コミックシーモア、honto、ダヴィンチ、TSUTAYA、日販、など複数の書店やメディアが今年のコミックランキングを発表しています。一方、Pixivコミックでは、過去10年間という長いスパンでのWebマンガ総選挙実施です。各社ともにランキング発表による販売掘り起こしなどを狙う季節です。

見て回りますと、電子書店、リアル書店ともに、少年誌はジャンプ作品中心のランキングとなっておりますが、女性向け作品については場所によって大きなジャンル差が出るなどしています。この辺りは、各展開先ごとに売れ筋作品の分化、クラスター化が一層進んでいると見て取れます。

個人的にも、今年もアンケート回答に参加した「このマンガがすごい!2023」の献本が手元に来ていまして、来週はこの発表があると思います。年の瀬になってまいりましたねと言う季節を感じるところです。


今週のWebtoon新規参入・新たな動き

今週は、各所でWebtoon周りの新しい動きのNewsが相次ぎました。

12/9 かねてからWebtoonプラットフォームの進出を発表していたGREE社のマンガプラットフォームアプリ「DADAN」がリリースされました。
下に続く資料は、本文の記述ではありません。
Organism: Homo sapiens
Source: Harmonizome dataset TISSUES Text-mining Tissue Protein Expression Evidence Scores
Set type: tissue
Association: protein-tissue associations from automated text-mining of biomedical literature
Measurement: association by text-mining

Genes (247):
CASK, TAC1, KCNMA1, P2RX3, TRPV1, P2RX1, NGF, TRPM8, ADRB3, PDE5A, CHRM3, TACR2, GJA1, SLC18A3, CALCA, EGFL6, KLK3, GJC1, ACHE, KCNN3, NPS, AASDHPPT, TRPV4, NPY, UPK2,
SMTN, LPP, CALD1, PPP1R14A, TRPA1, ARMC9, TSPO, BCHE, TAGLN, TACR1, P2RX2, CDH11, ADRB2, GABBR1, TH, CAVIN1, BHLHE22, HPD, KNG1, SMUG1, ADRA1D, GAL, EDN1, TRPM4, MYL6,
ADRA1A, HBEGF, PDE4A, TRPC7, CHAT, PNOC, MYLK, ZNF135, ZNF77, SPAG7, IMMP2L, OR10T2, ELN, NOS3, MYH11, SST, CAV1, AVP, RHOF, DBH, VIP, FGF2, HPSE2, UST, ADRB1,
LRIG2, GUCY2C, NPR1, FOS, ASIC1, TGFB1, ENTPD2, KRT20, EDNRA, KRT7, VPS72, CSN3, SKAP2, COL3A1, TPCN2, HTR3A, PIDD1, KCNJ8, HOMER3, ARHGEF12, CNR1, TACR3, PTGS2, SNAP25, CALM3,
CALM2, CALM1, MRPL12, HBA1, HBA2, PARP15, FN1, MYOCD, KCNQ4, BATF2, CD34, ODF2, KCNA2, ACER3, UPK3A, PURA, ADCYAP1, ABCC8, CERS4, RNASE3, PDPN, SHH, CRIM1, PPT1, KCNN2,
ECI1, GRHL3, GCOM1, MYLK3, PECR, ESR1, NOVA2, ACP3, FOLH1, GLI1, CMA1, BCR, HTR3B, GZMM, SIVA1, BCL2L12, DNAH8, FAT4, P2RY6, SACS, PTPRS, TNKS2, DES, SGCB, ADCY2,
PGF, PDYN, AP1M2, ACTB, BRAF, KCNQ1, IL6, BDNF, AP2M1, HCN3, PPP1R12A, KCNQ2, NELFCD, DICER1, BDKRB1, NAPEPLD, ACTG1, COLEC12, NOS1, CYP2D7, MYL12A, PLA2G1B, P2RY1, SCIN, GLB1,
EGFR, HOMER2, HRH1, ACE, KCNB2, CYP2D6, PTGS1, HCN2, CHAD, MBTPS2, ANO1, KCNA4, MCM5, PCNA, PPIG, PTCH1, SLC5A7, CDH1, COL6A1, CNR2, PRSS21, ITGA2, PSD, UPK1A, NEUROD1,
HTR1A, P2RX4, KLHL27, COL1A1, EPB41L1, VIPR1, CAV2, ERAS, CLCN6, FAP, CHRM4, SGCG, SLC10A1, MFAP2, ASIC3, ALB, CDIPT, LGR5, AKAP17A, CS, AADAT, PZP, KCNK4, RHOD, LCA10,
PERP, RYR2, AQP2, DDC, KCNK10, MDH2, IRGM, KCNQ5, SV2A, MDH1, TRIB3, STK10, RYR1, KCNA6, SHC4, TMEM245, PSAT1, CACNA1C, MBP, H1-5, PTGDS, TRIM25

Gene set: bladder wall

Webtoonに限らず、コミック全般の販売を行うかたちで、形式としてはオーソドックスなマンガアプリの操作性に、いわゆる「0円チャージ」で23時間で1話チャージされる形式をとっています。

トップページから、横読みの作品に交え高い位置より「タテヨミ」と称したWebtoonも上目に推して配置しているスタートで、作品としては既存の各社Webtoonを広く準備しているようです。


ヒットメーカー編集者北室美由紀さん擁するMIXER社提供で、マンガアプリ「マンガMee」上で連載し、出版社発のWebtoonとしては国内初のヒット作とも言える『サレタガワのブルー』著:セモトちか、の連載が最終回を迎えました。

累計で4億5千万PV、映像化もされ、コミックスは11巻まで販売。
@BAILAにて、著者のセモトちか先生へのインタビューも公開されています。


SORAJIMA社が、中国最大の漫画アプリ「快看」に向けて、『逆行令嬢の復讐計画』を展開開始、韓国カカオページの他10か国への作品展開をしているとのこと。

中国のコミック市場において、日本作品を展開する先としては、市場規模で3位のビリビリ動画が強いとされていますが、Wentoonとなると快看が強く、純粋にWeobtoonとしての展開先として快看を選んでいるものと思われます。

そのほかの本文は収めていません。